Predicting the incidence of common intestinal infectious diseases in Changzhou, China based on environmental factors and deep learning.
Xianzhi Zheng, Lei Qiao, Hao Hong, Yixin Zhang, Qinhui Fan, Jinglan Dai, Jingyi Zhao, Fang Yao, Sipeng Shen
Abstract
Open AccessBACKGROUND: Intestinal infectious disease is a common infectious disease that is closely related to meteorological conditions and air pollution factors. We aim to construct a short-term prediction model for the daily incidence of common intestinal infectious diseases in Changzhou city. METHODS: The daily incidence data of hand, foot, and mouth disease and other infectious diarrhea in Changzhou and the daily meteorological data and air pollutant data in the same period were collected from May 13, 2014 to December 31, 2024. The meteorological data consisted of temperature, humidity, wind speed, air pressure, etc. Air pollutant data included PM2.5, PM10, SO2, NO2, O3, and AQI indicators. Three models, Long Short-Term Memory (LSTM), Transformer, and a hybrid model combining seasonal trend decomposition with Transformer, were constructed and compared. Additionally, an advanced STL-T-L hybrid model (Seasonal-Trend decomposition using Loess, Transformer, and LSTM) was proposed for further analysis. Bayesian optimization was used to determine the hyperparameters of the deep learning model. The model integrated historical incidence data, environmental factors, and engineered time characteristics, lag terms, and rolling statistics.
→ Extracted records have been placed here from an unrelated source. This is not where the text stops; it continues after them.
Pentose phosphate pathway in Aster yellows witches broom phytoplasma AYWB
Subsystem of EMBL GEMs Aster yellows witches broom phytoplasma AYWB, a genome-scale metabolic model of Aster yellows witches broom phytoplasma AYWB. It holds 3 reactions and 2 genes.
The model file names no subsystems; reactions are grouped by the subsystem or pathway that their identifiers have in BiGG, VMH, KEGG or MetaCyc.

reaction | equation | compartment | EC | gene rule | PMID
Glucose 6 phosphate isomerase | D-Glucose 6-phosphate <=> Beta D glucose 6 phosphate | cytosol | 5.3.1.9 | WP_011412719.1 | -
Phosphofructokinase (s7p) | ATP + Sedoheptulose 7-phosphate => ADP + H+ + Sedoheptulose 1,7-bisphosphate | cytosol | 2.7.1.11 | WP_011412721.1 | -
Sedoheptulose-bisphosphatase | H2O + Sedoheptulose 1,7-bisphosphate => Phosphate + Sedoheptulose 7-phosphate | cytosol | 3.1.3.37 | - | -

Genes: WP_011412719.1, WP_011412721.1
# Lysine Biosynthesis (SMP0385456)

Organism: Pseudobutyrivibrio ruminis AD2017
Category: Metabolite Pathway / Metabolic
Propagated by homology from SMP0000794

## Summary
Lysine is biosynthesized from L-aspartic acid. L-Aspartic acid can be incorporated into the cell through various methods: C4 dicarboxylate/orotate:H+ symporter, glutamate/aspartate:H+ symporter GltP, dicarboxylate transporter, C4 dicarboxylate/C4 monocarboxylate transporter DauA, and glutamate/aspartate ABC transporter. L-Aspartic acid is phosphorylated by an ATP-driven aspartate kinase resulting in ADP and L-aspartyl-4-phosphate. L-Aspartyl-4-phosphate is then dehydrogenated through an NADPH-driven aspartate semialdehyde dehydrogenase resulting in a release of phosphate, NADP, and L-aspartic 4-semialdehyde (involved in methionine biosynthesis). L-Aspartic 4-semialdehyde interacts with a pyruvic acid through a 4-hydroxy-tetrahydrodipicolinate synthase resulting in a release of hydrogen ion, water, and (2S,4S)-4-hydroxy-2,3,4,5-tetrahydrodipicolinate. The latter compound is then reduced by an NADPH-driven 4-hydroxy-tetrahydrodipicolinate reductase resulting in a release of water, NADP, and (S)-2,3,4,5-tetrahydrodipicolinate, This compound interacts with succinyl-CoA and water through a tetrahydrodipicolinate succinylase resulting in a release of coenzyme A and N-succinyl-2-amino-6-ketopimelate. This compound interacts with L-glutamic acid through an N-succinyldiaminopimelate aminotransferase resulting in oxoglutaric acid and N-succinyl-L,L-2,6-diaminopimelate. The latter compound is then desuccinylated by reacting with water through an N-succinyl-L-diaminopimelate desuccinylase resulting in a succinic acid and L,L-diaminopimelate. This compound is then isomerized through a diaminopimelate epimerase resulting in a meso-diaminopimelate (involved in peptidoglycan biosynthesis I). This compound is then decarboxylated by a diaminopimelate decarboxylase resulting in a release of carbon dioxide and L-lysine. L-Lysine is then incorporated into the lysine degradation pathway. Lysine also regulates its own biosynthesis by repressing dihydrodipicolinate synthase and also by repressing lysine-sensitive aspartokinase 3. Diaminopielate is a precursor for lysine as well as other cell wall components. Synthesis of lysine starts by converting L-aspartic acid (L-aspartate) to L-Aspartyl-4-phosphate by aspartate kinase. L-Aspartyl-4-phosphate transforms to form L-aspartic 4-semialdehyde (L-aspartate semialdehyde) by aspartate semialdehyde dehydrogenase with NADPH. L-aspartic 4-semialdehyde can start the metabolic pathway of synthesis of methionine as well as synthesis of threonine. Aspartate kinase can be regulated by its end product: L-Lysine.
Further reactions:
- Acetyl-CoA <=> Malonyl-CoA. ATP + Acetyl-CoA + HCO3- <=> ADP + Orthophosphate + Malonyl-CoA (R00742, EC 6.4.1.2). Catalysed by acetyl-CoA carboxylase, biotin carboxylase subunit: WS105_0558; acetyl-CoA carboxylase carboxyl transferase subunit alpha: WS105_0556; acetyl-CoA carboxylase biotin carboxyl carrier protein: WS105_0560.
- Acetoacetyl-CoA <=> Acetyl-CoA. 2 Acetyl-CoA <=> CoA + Acetoacetyl-CoA (R00238, EC 2.3.1.9). Catalysed by acetyl-CoA C-acetyltransferase: WS105_0706.
- 2-Hydroxymuconate <=> gamma-Oxalocrotonate (R03966, EC 5.3.2.6). Catalysed by 4-oxalocrotonate tautomerase: WS105_0341.
- Acetaldehyde <=> Acetyl-CoA. Acetaldehyde + CoA + NAD+ <=> Acetyl-CoA + NADH + H+ (R00228, EC 1.2.1.10). Catalysed by acetaldehyde dehydrogenase / alcohol dehydrogenase: WS105_1227.
- 2-Hydroxy-5-methyl-cis,cis-muconate <=> 2-Oxo-5-methyl-cis-muconate (R05389, EC 5.3.2.6). Catalysed by 4-oxalocrotonate tautomerase: WS105_0341.
- 3-Phospho-D-glycerate <=> 3-Phospho-D-glyceroyl phosphate. ATP + 3-Phospho-D-glycerate <=> ADP + 3-Phospho-D-glyceroyl phosphate (R01512, EC 2.7.2.3). Catalysed by phosphoglycerate kinase: WS105_0938.
- 3-Phospho-D-glyceroyl phosphate <=> D-Glyceraldehyde 3-phosphate. D-Glyceraldehyde 3-phosphate + Orthophosphate + NAD+ <=> 3-Phospho-D-glyceroyl phosphate + NADH + H+ (R01061, EC 1.2.1.12). Catalysed by glyceraldehyde 3-phosphate dehydrogenase (phosphorylating): WS105_0939.
- D-Glyceraldehyde 3-phosphate <=> Glycerone phosphate (R01015, EC 5.3.1.1). Catalysed by triosephosphate isomerase (TIM): WS105_0195, WS105_0799.
- D-Glyceraldehyde 3-phosphate + Glycerone phosphate <=> D-Fructose 1,6-bisphosphate. D-Fructose 1,6-bisphosphate <=> Glycerone phosphate + D-Glyceraldehyde 3-phosphate (R01068, EC 4.1.2.13). Catalysed by fructose-bisphosphate aldolase, class II: WS105_0376.
- D-Erythrose 4-phosphate + Glycerone phosphate <=> Sedoheptulose 1,7-bisphosphate. Sedoheptulose 1,7-bisphosphate <=> Glycerone phosphate + D-Erythrose 4-phosphate (R01829, EC 4.1.2.13). Catalysed by fructose-bisphosphate aldolase, class II: WS105_0376.
- Glycine <=> L-Serine. 5,10-Methylenetetrahydrofolate + Glycine + H2O <=> Tetrahydrofolate + L-Serine (R00945, EC 2.1.2.1). Catalysed by glycine hydroxymethyltransferase: WS105_1203.
- 2-Phospho-D-glycerate <=> Phosphoenolpyruvate. 2-Phospho-D-glycerate <=> Phosphoenolpyruvate + H2O (R00658, EC 4.2.1.11). Catalysed by enolase 1/2/3: WS105_0196.
- Formate + Tetrahydrofolate <=> 10-Formyltetrahydrofolate. Tetrahydrofolate + Formate + ATP <=> ADP + Orthophosphate + 10-Formyltetrahydrofolate (R00943, EC 6.3.4.3). Catalysed by formate--tetrahydrofolate ligase: WS105_0284, WS105_0737.
- 10-Formyltetrahydrofolate <=> 5,10-Methenyltetrahydrofolate. 5,10-Methenyltetrahydrofolate + H2O <=> 10-Formyltetrahydrofolate + H+ (R01655, EC 3.5.4.9). Catalysed by methylenetetrahydrofolate dehydrogenase (NADP+) / methenyltetrahydrofolate cyclohydrolase: WS105_0969.
- 5,10-Methenyltetrahydrofolate <=> 5,10-Methylenetetrahydrofolate. 5,10-Methylenetetrahydrofolate + NADP+ <=> 5,10-Methenyltetrahydrofolate + NADPH (R01220, EC 1.5.1.5). Catalysed by methylenetetrahydrofolate dehydrogenase (NADP+) / methenyltetrahydrofolate cyclohydrolase: WS105_0969.
- Pyruvate <=> Phosphoenolpyruvate. ATP + Pyruvate <=> ADP + Phosphoenolpyruvate (R00200, EC 2.7.1.40). Catalysed by pyruvate kinase: WS105_0290.
- Pyruvate <=> Acetyl-CoA. Pyruvate + CoA + NAD+ <=> Acetyl-CoA + CO2 + NADH + H+ (R00209, EC 1.2.1.104). Catalysed by pyruvate dehydrogenase E1 component subunit alpha: WS105_0720; pyruvate dehydrogenase E1 component subunit beta: WS105_0719; dihydrolipoyl dehydrogenase: WS105_0717; pyruvate dehydrogenase E2 component (dihydrolipoyllysine-residue acetyltransferase): WS105_0718.
- 2-Oxoglutarate <=> Succinyl-CoA. 2-Oxoglutarate + CoA + NAD+ <=> Succinyl-CoA + CO2 + NADH + H+ (R08549, EC 1.2.1.105). Catalysed by dihydrolipoyl dehydrogenase: WS105_0717.
- D-Fructose 6-phosphate <=> D-Erythrose 4-phosphate. D-Fructose 6-phosphate + Orthophosphate <=> Acetyl phosphate + D-Erythrose 4-phosphate + H2O (R00761, EC 4.1.2.22). Catalysed by xylulose-5-phosphate/fructose-6-phosphate phosphoketolase: WS105_1235.
- D-Ribose 5-phosphate <=> 5-Phospho-alpha-D-ribose 1-diphosphate. ATP + D-Ribose 5-phosphate <=> AMP + 5-Phospho-alpha-D-ribose 1-diphosphate (R01049, EC 2.7.6.1). Catalysed by ribose-phosphate pyrophosphokinase: WS105_0046, WS105_0887.
- L-Serine <=> 5,10-Methylenetetrahydromethanopterin. L-Serine + 5,6,7,8-Tetrahydromethanopterin <=> 5,10-Methylenetetrahydromethanopterin + Glycine + H2O (R09099, EC 2.1.2.1). Catalysed by glycine hydroxymethyltransferase: WS105_1203.
- 2-Phospho-D-glycerate <=> 3-Phospho-D-glycerate (R01518, EC 5.4.2.11). Catalysed by 2,3-bisphosphoglycerate-dependent phosphoglycerate mutase: WS105_0096.
- alpha-D-Glucose 6-phosphate <=> beta-D-Fructose 6-phosphate (R02740, EC 5.3.1.9). Catalysed by glucose-6-phosphate isomerase: WS105_0171.
- D-Gluconic acid <=> 6-Phospho-D-gluconate. ATP + D-Gluconic acid <=> ADP + 6-Phospho-D-gluconate (R01737, EC 2.7.1.12). Catalysed by gluconokinase: WS105_0865.
- Ammonia <=> L-Glutamine. ATP + L-Glutamate + Ammonia <=> ADP + Orthophosphate + L-Glutamine (R00253, EC 6.3.1.2). Catalysed by glutamine synthetase: WS105_1052.
- 3'-Phosphoadenylyl sulfate <=> Adenylyl sulfate. 3'-Phosphoadenylyl sulfate + H2O <=> Adenylyl sulfate + Orthophosphate (R00508, EC 3.1.3.7). Catalysed by bifunctional oligoribonuclease and PAP phosphatase NrnA: WS105_0398.
- Carbamoyl phosphate <=> Ammonia + CO2. ATP + Ammonia + HCO3- <=> ADP + Carbamoyl phosphate + H2O (R00150, EC 2.7.2.2). Catalysed by carbamate kinase: WS105_1231.
- D-Glucose 1-phosphate <=> UDP-glucose. UTP + D-Glucose 1-phosphate <=> Diphosphate + UDP-glucose (R00289, EC 2.7.7.9). Catalysed by UTP--glucose-1-phosphate uridylyltransferase: WS105_0190.
- (R)-Lactate <=> Pyruvate. (R)-Lactate + NAD+ <=> Pyruvate + NADH + H+ (R00704, EC 1.1.1.28). Catalysed by D-lactate dehydrogenase (quinone): WS105_0444; D-lactate dehydrogenase: WS105_1090.
- Ethanol <=> Acetaldehyde. Ethanol + NAD+ <=> Acetaldehyde + NADH + H+ (R00754, EC 1.1.1.1). Catalysed by acetaldehyde dehydrogenase / alcohol dehydrogenase: WS105_1227; alcohol dehydrogenase, propanol-preferring: WS105_0040.
- D-Fructose 1-phosphate <=> Glycerone phosphate. D-Fructose 1-phosphate <=> Glycerone phosphate + D-Glyceraldehyde (R02568, EC 4.1.2.13). Catalysed by fructose-bisphosphate aldolase, class II: WS105_0376.
- beta-D-Glucose <=> beta-D-Glucose 6-phosphate. ATP + beta-D-Glucose <=> ADP + beta-D-Glucose 6-phosphate (R01600, EC 2.7.1.2). Catalysed by glucokinase: WS105_1057.
- alpha-D-Glucose <=> alpha-D-Glucose 6-phosphate. ATP + alpha-D-Glucose <=> ADP + alpha-D-Glucose 6-phosphate (R01786, EC 2.7.1.2). Catalysed by glucokinase: WS105_1057.
- D-Glucose 1-phosphate <=> alpha-D-Glucose 6-phosphate (R00959, EC 5.4.2.2). Catalysed by phosphoglucomutase: WS105_0925.
- Butanal <=> Butanoyl-CoA. Butanal + CoA + NAD+ <=> Butanoyl-CoA + NADH + H+ (R01172, EC 1.2.1.10). Catalysed by acetaldehyde dehydrogenase / alcohol dehydrogenase: WS105_1227.
- L-Homoserine <=> O-Phospho-L-homoserine. ATP + L-Homoserine <=> ADP + O-Phospho-L-homoserine (R01771, EC 2.7.1.39). Catalysed by homoserine kinase: WS105_0906.
- (S)-Lactate <=> Pyruvate. (S)-Lactate + NAD+ <=> Pyruvate + NADH + H+ (R00703, EC 1.1.1.27). Catalysed by L-lactate dehydrogenase: WS105_0778.
- N-Succinyl-LL-2,6-diaminoheptanedioate <=> LL-2,6-Diaminoheptanedioate. N-Succinyl-LL-2,6-diaminoheptanedioate + H2O <=> Succinate + LL-2,6-Diaminoheptanedioate (R02734, EC 3.5.1.18). Catalysed by succinyl-diaminopimelate desuccinylase: WS105_0518.
- trans-3-Chloro-2-propene-1-ol <=> trans-3-Chloroallyl aldehyde. trans-3-Chloro-2-propene-1-ol + NAD+ <=> trans-3-Chloroallyl aldehyde + NADH + H+ (R05233, EC 1.1.1.1). Catalysed by acetaldehyde dehydrogenase / alcohol dehydrogenase: WS105_1227; alcohol dehydrogenase, propanol-preferring: WS105_0040.
- cis-3-Chloro-2-propene-1-ol <=> cis-3-Chloroallyl aldehyde. cis-3-Chloro-2-propene-1-ol + NAD+ <=> cis-3-Chloroallyl aldehyde + NADH + H+ (R05234, EC 1.1.1.1). Catalysed by acetaldehyde dehydrogenase / alcohol dehydrogenase: WS105_1227; alcohol dehydrogenase, propanol-preferring: WS105_0040.
- 1-Hydroxymethylnaphthalene <=> 1-Naphthaldehyde. 1-Hydroxymethylnaphthalene + NAD+ <=> 1-Naphthaldehyde + NADH + H+ (R06917, EC 1.1.1.1). Catalysed by acetaldehyde dehydrogenase / alcohol dehydrogenase: WS105_1227; alcohol dehydrogenase, propanol-preferring: WS105_0040.
- (2-Naphthyl)methanol <=> 2-Naphthaldehyde. (2-Naphthyl)methanol + NAD+ <=> 2-Naphthaldehyde + NADH + H+ (R06927, EC 1.1.1.1). Catalysed by acetaldehyde dehydrogenase / alcohol dehydrogenase: WS105_1227; alcohol dehydrogenase, propanol-preferring: WS105_0040.
# Phosphotransferase system (PTS) - Neisseria meningitidis MC58 (serogroup B)
KEGG pathway nme02060
Organism: Neisseria meningitidis MC58 (serogroup B) (Prokaryotes > Bacteria > Betaproteobacteria > Neisseria)
Class: Environmental Information Processing > Membrane transport

Interactions and regulation (reference wiring, genes placed by orthology):
* Key: -> activation, -| inhibition, => induced expression, =| repressed expression, --- binding, -+- dissociation, ..> indirect effect, -/- lost interaction, ... state change.
* ptsI -> ptsH (phosphorylation)
* ptsH -> NMB2046 [manXa] (phosphorylation)
* NMB2046 [manXa] is linked to D-Mannose 6-phosphate (relation type not given)
* D-Mannose is linked to NMB2046 [manXa] (relation type not given)
* Nitrogen is linked to ptsN (relation type not given)

Genes:
* ptsI (NMB2044): phosphoenolpyruvate-protein phosphotransferase [K08483; EC 2.7.3.9]
* ptsH (NMB2045): phosphocarrier protein HPr [K02784]
* NMB2046: PTS system, IIAB component [K02793; EC 2.7.1.191]
* ptsN (NMB0736): PTS system, nitrogen regulatory IIA protein [K02806; EC 2.7.1.-]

The root mean square error (RMSE), mean absolute error (MAE), mean absolute percentage error (MAPE), and mean absolute scale error (MASE) were calculated on the independent test set to evaluate the prediction performance of the model. RESULTS: Among all the evaluated models, the STL-T-L hybrid model showed the best prediction performance on the test set, with RMSE of 6.337, MAE of 4.524, MAPE of 58.482%, MASE of 0.638. The prediction model built in this study considered the historical incidence of the disease and incorporated various meteorological and air pollution factors. The results showed that the STL-T-L model incorporating these features achieved the best prediction results. CONCLUSION: The STL-T-L model can effectively predict the common intestinal infectious diseases and can be used as a tool for monitoring and early warning of intestinal infectious diseases in Changzhou.